Silence, or Raul had gone deaf with the titanic thunderclap. Inventorying his limbs and checking his teeth with a rough-coated tongue, the MechWarrior rolled his 'Mech onto its side and then to its chest, propping himself up with one arm to better see the stunned field.
And looked into the wide-bore port of an SM1's assault cannon.
The battle did continue in several isolated patches. The Swordsworn still fought a holding action at the city's edge, protecting themselves from a small cordon of Steel Wolf treaded tanks and advancing infantry. Palos Montgomery and a trio of LoaderMechs shuffled into a loose circle around a Demon, hydraulic pincers grabbing and tearing. Diago was still alive and fighting as well, matching off in the distance with a Steel Wolf catapult.
But near Raul and the metal carcass that had been the Steel Wolf commander's BattleMech, everyone waited to see what would happen now between the Jupiter and the Destroyer.

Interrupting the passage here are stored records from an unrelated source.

56. Co2+ exchange
   Co2+ ⇌  (extracellular space)

57. Cu2+ exchange
   Copper ⇌  (extracellular space)

58. L-Cysteine exchange
   L-Cysteine ⇌  (extracellular space)

59. Deoxy D Ribose exchange
   Deoxyribose ⇌  (extracellular space)

60. Exchange of Flavin adenine dinucleotide oxidized
   Flavin adenine dinucleotide oxidized ⇌  (extracellular space)

61. Formaldehyde exchange
   Formaldehyde ⇌  (extracellular space)

62. Fe2+ exchange
   Fe2+ ⇌  (extracellular space)

63. Fe3+ exchange
   Iron (Fe3+) ⇌  (extracellular space)

64. Ferrypyoverdine  P putida KT2440 specific  exchange
   Ferrypyoverdine P putida KT2440 specific ⇌  (extracellular space)

65. Formate exchange
   Formate ⇌  (extracellular space)

66. D-Galacturonate exchange
   D-Galacturonate ⇌  (extracellular space)

67. L-Glutamine exchange
   L-Glutamine ⇌  (extracellular space)

68. L-Glutamate exchange
   L-Glutamate ⇌  (extracellular space)

69. Beta-1,3/1,4-glucan (Barley, n=6, Glc beta1->3,4 Glc) exchange
   Beta-1,3/1,4-glucan (Barley, n=6, Glc beta1->3,4 Glc) ⇌  (extracellular space)

70. Gly asn L exchange
   Gly asn L ⇌  (extracellular space)

71. Gly asp L exchange
   Gly asp L ⇌  (extracellular space)

72. Gly-cys exchange
   Gly-Cys ⇌  (extracellular space)

73. Glycine exchange
   Glycine ⇌  (extracellular space)

74. EX_gly_gln_e
   Gly-Gln ⇌  (extracellular space)

75. Gly glu L exchange
   Gly glu L ⇌  (extracellular space)

76. EX_gly_leu_e
   Gly-Leu ⇌  (extracellular space)

77. Gly-met exchange
   Gly-Met ⇌  (extracellular space)

78. Gly-Phe exchange
   Gly-Phe ⇌  (extracellular space)

79. Gly pro L exchange
   Gly pro L C7H12N2O3 ⇌  (extracellular space)

80. Gly-tyr exchange
   Gly-Tyr ⇌  (extracellular space)

81. Glycine betaine exchange
   Glycine betaine ⇌  (extracellular space)

82. L glycinylglutamine exchange
   L glycinylglutamine ⇌  (extracellular space)

83. L glycinylglutamate exchange
   L glycinylglutamate ⇌  (extracellular space)

84. Exchange reaction for glycylglycine
   Glycylglycine ⇌  (extracellular space)

85. EX_glyglygln_e
   Glycine-glycine-glutamine tripeptide ⇌  (extracellular space)

86. L Glycinylmethionine exchange
   L Glycinylmethionine ⇌  (extracellular space)

87. Exchange reaction for glycylphenylalaine
   Glycylphenylalanine ⇌  (extracellular space)

88. L glycinylserine exchange
   L glycinylserine ⇌  (extracellular space)

89. Reduced glutathione exchange
   Reduced glutathione ⇌  (extracellular space)

90. H2 exchange
   Hydrogen ⇌  (extracellular space)

91. H2O exchange
   H2O ⇌  (extracellular space)

92. Hydrogen sulfide exchange
   Hydrogen sulfide ⇌  (extracellular space)

93. H+ exchange
   H+ ⇌  (extracellular space)

94. EX_ham_e
   Hydroxylamine ⇌  (extracellular space)

95. L-Histidine exchange
   L-Histidine ⇌  (extracellular space)

96. L histidinylglycine exchange
   L histidinylglycine ⇌  (extracellular space)

97. L histidinylhistidine exchange
   L histidinylhistidine ⇌  (extracellular space)

98. L-Isoleucine exchange
   L-Isoleucine ⇌  (extracellular space)

99. Indole exchange
   Indole ⇌  (extracellular space)

100. EX_isobuta_e
   Isobutyric acid ⇌  (extracellular space)

101. EX_istfrnA_e
   Iron bound extracellular staphyloferrin A ⇌  (extracellular space)

102. EX_istfrnB_e
   Iron bound extracellular staphyloferrin B ⇌  (extracellular space)

103. K+ exchange
   Potassium ⇌  (extracellular space)

104. L-Leucine exchange
   L-Leucine ⇌  (extracellular space)

105. Exchange reaction for leucylleucine
   Leucylleucine ⇌  (extracellular space)

106. Lipoate exchange
   Lipoate ⇌  (extracellular space)

107. L-Lysine exchange
   L-Lysine ⇌  (extracellular space)

108. EX_lysglugly_e
   Lysine-glutamine-glycine tripeptide ⇌  (extracellular space)

109. L-Malate exchange
   L-Malate ⇌  (extracellular space)

110. Met L ala L exchange
   Met L ala L C8H16N2O3S ⇌  (extracellular space)

111. D-Methionine exchange
   D-Methionine ⇌  (extracellular space)

112. L-Methionine exchange
   L-Methionine ⇌  (extracellular space)

113. Mg exchange
   Magnesium ⇌  (extracellular space)

114. Mn2+ exchange
   Manganese ⇌  (extracellular space)

115. Nicotinamide exchange
   Nicotinamide ⇌  (extracellular space)

116. Ammonia exchange
   Ammonium ⇌  (extracellular space)

117. Nitrite exchange
   Nitrite ⇌  (extracellular space)

118. O2 exchange
   O2 ⇌  (extracellular space)

119. Octadecenoate (n-C18:1) exchange
   Octadecenoate (n-C18:1) ⇌  (extracellular space)

120. Ornithine exchange
   L Ornithine ⇌  (extracellular space)

121. L-Phenylalanine exchange
   L-Phenylalanine ⇌  (extracellular space)

122. Phosphate exchange
   Phosphate ⇌  (extracellular space)

123. (R)-Pantothenate exchange
   (R)-Pantothenate ⇌  (extracellular space)

124. Propanoyl phosphate exchange
   Propanoyl phosphate ⇌  (extracellular space)

125. L-Proline exchange
   L-Proline ⇌  (extracellular space)

126. L-Prolinylglycine exchange
   L-Prolinylglycine ⇌  (extracellular space)

127. EX_prohisglu_e
   Proline-histidine-glutamine tripeptide ⇌  (extracellular space)

128. Putrescine exchange
   Putrescine ⇌  (extracellular space)

129. Pyoverdine  P putida specific  exchange
   Pyoverdine P putida specific ⇌  (extracellular space)

130. D-Ribose exchange
   D-Ribose ⇌  (extracellular space)

131. D-Serine exchange
   D-Serine ⇌  (extracellular space)

132. L-Serine exchange
   L-Serine ⇌  (extracellular space)

133. EX_serglugly_e
   Serine-glutamine-glycine tripeptide ⇌  (extracellular space)

134. Sulfate exchange
   Sulfate ⇌  (extracellular space)

135. Spermidine exchange
   Spermidine ⇌  (extracellular space)

136. EX_stfrnA_e
   Staphyloferrin A ⇌  (extracellular space)

137. EX_stfrnB_e
   Staphyloferrin B ⇌  (extracellular space)

138. EX_tgt_e
   Tagatose ⇌  (extracellular space)

139. Thiamin exchange
   Thiamin ⇌  (extracellular space)

140. L-Threonine exchange
   L-Threonine ⇌  (extracellular space)

141. EX_tmam_e
   Trimethylamine ⇌  (extracellular space)

142. L-Tryptophan exchange
   L-Tryptophan ⇌  (extracellular space)

143. Thiosulfate exchange
   Thiosulfate ⇌  (extracellular space)

144. L-Tyrosine exchange
   L-Tyrosine ⇌  (extracellular space)

145. Undecaprenyl diphosphate exchange
   Undecaprenyl diphosphate ⇌  (extracellular space)

146. Undecaprenyl phosphate exchange
   Undecaprenyl phosphate ⇌  (extracellular space)

147. L-Valine exchange
   L-Valine ⇌  (extracellular space)

148. Zinc exchange
   Zinc ⇌  (extracellular space)

Genes: YH_bin_16_GM000202, YH_bin_16_GM001354, YH_bin_16_GM000440, YH_bin_16_GM000089, YH_bin_16_GM000727, YH_bin_16_GM001567, YH_bin_16_GM001188, YH_bin_16_GM001034, YH_bin_16_GM000433, YH_bin_16_GM000146
## Further reactions
Acetyl-CoA <=> Malonyl-CoA. ATP + Acetyl-CoA + HCO3- <=> ADP + Orthophosphate + Malonyl-CoA (R00742, EC 6.4.1.2). Catalysed by acetyl-CoA/propionyl-CoA/long-chain acyl-CoA carboxylase, biotin carboxylase, biotin carboxyl carrier protein: CVT27_18190, CVT27_21785.
3-Hydroxypropionyl-CoA <=> Propenoyl-CoA. 3-Hydroxypropionyl-CoA <=> Propenoyl-CoA + H2O (R03045, EC 4.2.1.17). Catalysed by enoyl-CoA hydratase: CVT27_24365, CVT27_28730; 3-hydroxyacyl-CoA dehydrogenase / enoyl-CoA hydratase / 3-hydroxybutyryl-CoA epimerase: CVT27_29870.
Propanoyl-CoA <=> (S)-Methylmalonyl-CoA. ATP + Propanoyl-CoA + HCO3- <=> ADP + Orthophosphate + (S)-Methylmalonyl-CoA (R01859, EC 6.4.1.3). Catalysed by acetyl-CoA/propionyl-CoA/long-chain acyl-CoA carboxylase, biotin carboxylase, biotin carboxyl carrier protein: CVT27_18190, CVT27_21785; propionyl-CoA/long-chain acyl-CoA carboxylase carboxyl transferase subunit: CVT27_21810; acyl-CoA carboxylase epsilon subunit: CVT27_21805.
(S)-Methylmalonyl-CoA <=> (R)-Methylmalonyl-CoA. (R)-Methylmalonyl-CoA <=> (S)-Methylmalonyl-CoA (R02765, EC 5.1.99.1). Catalysed by methylmalonyl-CoA/ethylmalonyl-CoA epimerase: mce (CVT27_24080).
(R)-Methylmalonyl-CoA <=> Succinyl-CoA (R00833, EC 5.4.99.2). Catalysed by methylmalonyl-CoA mutase: CVT27_00755, CVT27_00760.
(2S)-Ethylmalonyl-CoA <=> (2R)-Ethylmalonyl-CoA (R09979, EC 5.1.99.1). Catalysed by methylmalonyl-CoA/ethylmalonyl-CoA epimerase: mce.
(2R)-Ethylmalonyl-CoA <=> (2S)-Methylsuccinyl-CoA (R09292, EC 5.4.99.63). Catalysed by ethylmalonyl-CoA mutase: CVT27_29035.
Glycine <=> L-Serine. 5,10-Methylenetetrahydrofolate + Glycine + H2O <=> Tetrahydrofolate + L-Serine (R00945, EC 2.1.2.1). Catalysed by glycine hydroxymethyltransferase: CVT27_23925, CVT27_24675, glyA (CVT27_28125).
D-Glycerate <=> 2-Phospho-D-glycerate. D-Glycerate + ATP <=> 2-Phospho-D-glycerate + ADP (R08572, EC 2.7.1.165). Catalysed by glycerate 2-kinase: CVT27_28960.
2-Phospho-D-glycerate <=> Phosphoenolpyruvate. 2-Phospho-D-glycerate <=> Phosphoenolpyruvate + H2O (R00658, EC 4.2.1.11). Catalysed by enolase 1/2/3: CVT27_12025, CVT27_22550.
trans-Cinnamate <=> cis-3-(3-Carboxyethenyl)-3,5-cyclohexadiene-1,2-diol. trans-Cinnamate + Oxygen + NADH + H+ <=> cis-3-(3-Carboxyethenyl)-3,5-cyclohexadiene-1,2-diol + NAD+ (R06783, EC 1.14.12.19). Catalysed by 3-phenylpropionate/trans-cinnamate dioxygenase ferredoxin reductase component: CVT27_07225, CVT27_08880; 3-phenylpropionate/trans-cinnamate dioxygenase ferredoxin component: CVT27_06210.
trans-3-Hydroxycinnamate <=> trans-2,3-Dihydroxycinnamate. trans-3-Hydroxycinnamate + Oxygen + NADH + H+ <=> trans-2,3-Dihydroxycinnamate + H2O + NAD+ (R06787, EC 1.14.13.127). Catalysed by 3-(3-hydroxy-phenyl)propionate hydroxylase: CVT27_26150.
4-Methylbenzyl alcohol <=> p-Tolualdehyde. 4-Methylbenzyl alcohol + NAD+ <=> p-Tolualdehyde + NADH + H+ (R05282, EC 1.1.1.90). Catalysed by aryl-alcohol dehydrogenase: CVT27_32585.
2-Methylbenzyl alcohol <=> 2-Methylbenzaldehyde. 2-Methylbenzyl alcohol + NAD+ <=> 2-Methylbenzaldehyde + NADH + H+ (R05348, EC 1.1.1.90). Catalysed by aryl-alcohol dehydrogenase: CVT27_32585.
3-Methylbenzyl alcohol <=> 3-Methylbenzaldehyde. 3-Methylbenzyl alcohol + NAD+ <=> 3-Methylbenzaldehyde + NADH + H+ (R05347, EC 1.1.1.90). Catalysed by aryl-alcohol dehydrogenase: CVT27_32585.
Acetate <=> Acetyl-CoA. ATP + Acetate + CoA <=> AMP + Diphosphate + Acetyl-CoA (R00235, EC 6.2.1.1). Catalysed by acetyl-CoA synthetase: acs (CVT27_14365), CVT27_19885, CVT27_28065.
10-Formyltetrahydrofolate <=> 5,10-Methenyltetrahydrofolate. 5,10-Methenyltetrahydrofolate + H2O <=> 10-Formyltetrahydrofolate + H+ (R01655, EC 3.5.4.9). Catalysed by methylenetetrahydrofolate dehydrogenase (NADP+) / methenyltetrahydrofolate cyclohydrolase: CVT27_21340.
5,10-Methenyltetrahydrofolate <=> 5,10-Methylenetetrahydrofolate. 5,10-Methylenetetrahydrofolate + NADP+ <=> 5,10-Methenyltetrahydrofolate + NADPH (R01220, EC 1.5.1.5). Catalysed by methylenetetrahydrofolate dehydrogenase (NADP+) / methenyltetrahydrofolate cyclohydrolase: CVT27_21340.
5,10-Methylenetetrahydrofolate <=> 5-Methyltetrahydrofolate. 5-Methyltetrahydrofolate + NAD+ <=> 5,10-Methylenetetrahydrofolate + NADH + H+ (R07168, EC 1.5.1.54). Catalysed by methylenetetrahydrofolate reductase (NADH): metF (CVT27_07210).
Maleic acid <=> Fumarate (R01087, EC 5.2.1.1). Catalysed by maleate isomerase: CVT27_14820.
(2R)-O-Phospho-3-sulfolactate <=> (2R)-3-Sulfolactate. (2R)-O-Phospho-3-sulfolactate + H2O <=> (2R)-3-Sulfolactate + Orthophosphate (R05789, EC 3.1.3.71). Catalysed by 2-phosphosulfolactate phosphatase: CVT27_01950.
(2R)-3-Sulfolactate <=> 3-Sulfopyruvate. (2R)-3-Sulfolactate + NAD+ <=> 3-Sulfopyruvate + NADH + H+ (R07136, EC 1.1.1.37). Catalysed by malate dehydrogenase: CVT27_21355.
3-Oxopropanoate <=> Acetyl-CoA. 3-Oxopropanoate + CoA + NAD+ <=> Acetyl-CoA + CO2 + NADH + H+ (R00705, EC 1.2.1.18, 1.2.1.27). Catalysed by malonate-semialdehyde dehydrogenase (acetylating) / methylmalonate-semialdehyde dehydrogenase: mmsA (CVT27_10040), mmsA (CVT27_28750).
3-Oxopropanoate <=> Acetyl-CoA. 3-Oxopropanoate + CoA + NADP+ <=> Acetyl-CoA + CO2 + NADPH + H+ (R00706, EC 1.2.1.18). Catalysed by malonate-semialdehyde dehydrogenase (acetylating) / methylmalonate-semialdehyde dehydrogenase: mmsA.
D-Fructose 6-phosphate <=> D-Fructose 1,6-bisphosphate. ATP + D-Fructose 6-phosphate <=> ADP + D-Fructose 1,6-bisphosphate (R00756, EC 2.7.1.11). Catalysed by ATP-dependent phosphofructokinase / diphosphate-dependent phosphofructokinase: CVT27_02940, CVT27_24250.
2-Oxo-2,3-dihydrofuran-5-acetate <=> 3-Oxoadipate. 2-Oxo-2,3-dihydrofuran-5-acetate + H2O <=> 3-Oxoadipate (R02991, EC 3.1.1.24). Catalysed by 3-oxoadipate enol-lactonase: CVT27_28815; 3-oxoadipate enol-lactonase / 4-carboxymuconolactone decarboxylase: CVT27_28535.
Benzyl alcohol <=> Benzaldehyde. Benzyl alcohol + NAD+ <=> Benzaldehyde + NADH + H+ (R01763, EC 1.1.1.90). Catalysed by aryl-alcohol dehydrogenase: CVT27_32585.
Thiosulfate <=> Tetrathionate. 2 Thiosulfate + Decylubiquinone <=> Tetrathionate + Decylubiquinol (R07177, EC 1.8.5.2). Catalysed by thiosulfate dehydrogenase (quinone) large subunit: CVT27_19960, CVT27_21205.
Acetaldehyde <=> Acetate. Acetaldehyde + NAD+ + H2O <=> Acetate + NADH + H+ (R00710, EC 1.2.1.3). Catalysed by aldehyde dehydrogenase (NAD+): CVT27_03880, CVT27_05155, CVT27_08395, CVT27_09785, CVT27_14080, CVT27_21740.
Acetate <=> Acetyl-CoA. ATP + Acetate + CoA <=> ADP + Acetyl-CoA + Orthophosphate (R00229, EC 6.2.1.13). Catalysed by acetate---CoA ligase (ADP-forming): CVT27_19920.
Acetaldehyde <=> Acetate. Acetaldehyde + NADP+ + H2O <=> Acetate + NADPH + H+ (R00711, EC 1.2.1.-). Catalysed by aldehyde dehydrogenase: CVT27_32275.
Glycolate <=> Glyoxylate. Glycolate + Oxygen <=> Glyoxylate + Hydrogen peroxide (R00475, EC 1.1.3.15). Catalysed by glycolate dehydrogenase FAD-linked subunit: CVT27_11180.
Glycolate <=> Glyoxylate. Glycolate + Acceptor <=> Glyoxylate + Reduced acceptor (R00476, EC 1.1.99.14). Catalysed by glycolate dehydrogenase FAD-linked subunit: CVT27_11180.
Fumarate + Acetoacetate <=> 4-Fumarylacetoacetate. Acetoacetate + Fumarate <=> 4-Fumarylacetoacetate + H2O (R01364, EC 3.7.1.2). Catalysed by fumarylacetoacetase: fahA (CVT27_20265).
(S)-Malate <=> Glyoxylate. (S)-Malate + CoA <=> Acetyl-CoA + H2O + Glyoxylate (R00472, EC 2.3.3.9). Catalysed by malate synthase: CVT27_00850, CVT27_28280.
Pyruvate <=> Phosphoenolpyruvate. ATP + Pyruvate <=> ADP + Phosphoenolpyruvate (R00200, EC 2.7.1.40). Catalysed by pyruvate kinase: pyk (CVT27_06605), pyk (CVT27_24235).
Phosphoenolpyruvate <=> Enolpyruvoyl-2-diphospho-5'-guanosine. Phosphoenolpyruvate + GTP <=> Enolpyruvoyl-2-diphospho-5'-guanosine + Diphosphate (R12646, EC 2.7.7.105). Catalysed by 2-phospho-L-lactate/phosphoenolpyruvate guanylyltransferase: cofC.
Enolpyruvoyl-2-diphospho-5'-guanosine + 7,8-Didemethyl-8-hydroxy-5-deazariboflavin <=> Dehydro coenzyme F420-0. Enolpyruvoyl-2-diphospho-5'-guanosine + 7,8-Didemethyl-8-hydroxy-5-deazariboflavin <=> GMP + Dehydro coenzyme F420-0 (R12648, EC 2.7.8.28). Catalysed by LPPG:FO 2-phospho-L-lactate transferase: CVT27_11710.
Dehydro coenzyme F420-0 <=> Coenzyme F420-0. Coenzyme F420-0 + FMN <=> Dehydro coenzyme F420-0 + Reduced FMN (R12720, EC 1.3.8.17). Catalysed by dehydro coenzyme F420 reductase / coenzyme F420-0:L-glutamate ligase / coenzyme F420-1:gamma-L-glutamate ligase: CVT27_11715.
Pyruvate <=> Acetyl-CoA. Pyruvate + CoA + NAD+ <=> Acetyl-CoA + CO2 + NADH + H+ (R00209, EC 1.2.1.104). Catalysed by pyruvate dehydrogenase E1 component: aceE (CVT27_07585), aceE (CVT27_08605); dihydrolipoyl dehydrogenase: lpdA (CVT27_07570); pyruvate dehydrogenase E2 component (dihydrolipoyllysine-residue acetyltransferase): sucB (CVT27_07575).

"If you are going to shoot," Raul croaked, his voice breaking on almost every word, "do it now or quit wasting my time."
Several painful heartbeats passed before an answer came. "I am Star Captain Nikola Demos. I claim you as bondsman."
"No," Raul told her, shocked that she would even think of such a thing after losing her commander. "You've won nothing here."
"The Steel Wolves . . . my . . .my Steel Wolves still control the spaceport."
"Keep it," Raul told her. "Run the damn thing if you want. But there will be no occupation of River's End and there is no HPG station to fight over any longer." He coughed, trying to ease the burning itch at the back of his throat. "Pick up your dead and injured, and allow us to do the same, and tomorrow we can do this all over again or maybe-maybe-we can bargain for an honorable withdrawal."